#### Exercise prompt
Look through the entries for the string "nucleotide", and copy each line that holds it.

#### Available data
Compound: N-Acetyl-D-glucosamine 6-phosphate
KEGG compound C00357

Properties:
* Formula: C8H16NO9P
* Exact mass: 301.0563
* Mol weight: 301.19

Reactions:
* ATP + N-Acetyl-D-glucosamine <=> ADP + N-Acetyl-D-glucosamine 6-phosphate (R01201, EC 2.7.1.59)
* Acetyl-CoA + D-Glucosamine 6-phosphate <=> CoA + N-Acetyl-D-glucosamine 6-phosphate (R02058, EC 2.3.1.4)
* N-Acetyl-D-glucosamine 6-phosphate + H2O <=> D-Glucosamine 6-phosphate + Acetate (R02059, EC 3.5.1.25)
* N-Acetyl-D-glucosamine 6-phosphate <=> N-Acetyl-D-mannosamine 6-phosphate (R02087, EC 5.1.3.9)
* Protein N(pi)-phospho-L-histidine + N-Acetyl-D-glucosamine <=> Protein histidine + N-Acetyl-D-glucosamine 6-phosphate (R05199, EC 2.7.1.193)
* N-Acetyl-D-glucosamine 6-phosphate <=> N-Acetyl-alpha-D-glucosamine 1-phosphate (R08193, EC 5.4.2.3)
* (R)-Lactate + N-Acetyl-D-glucosamine 6-phosphate <=> N-Acetylmuramic acid 6-phosphate + H2O (R08555, EC 4.2.1.126)

Pathways:
* Amino sugar and nucleotide sugar metabolism (map00520)
* Metabolic pathways (map01100)
* Biosynthesis of nucleotide sugars (map01250)
* Phosphotransferase system (PTS) (map02060)

Modules:
* UDP-GlcNAc biosynthesis, eukaryotes, Fru-6P => UDP-GlcNAc (M00892)
* UDP-GlcNAc biosynthesis, GlcNAc => UDP-GlcNAc (M01003)

Cross-references:
* PubChem: 3650
* ChEBI: 15784
* PDB-CCD: 16G[PDBj] 4QY[PDBj]
* J-GLOBAL: J1.734.828K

#### Written reply
* Amino sugar and nucleotide sugar metabolism (map00520)
* Biosynthesis of nucleotide sugars (map01250)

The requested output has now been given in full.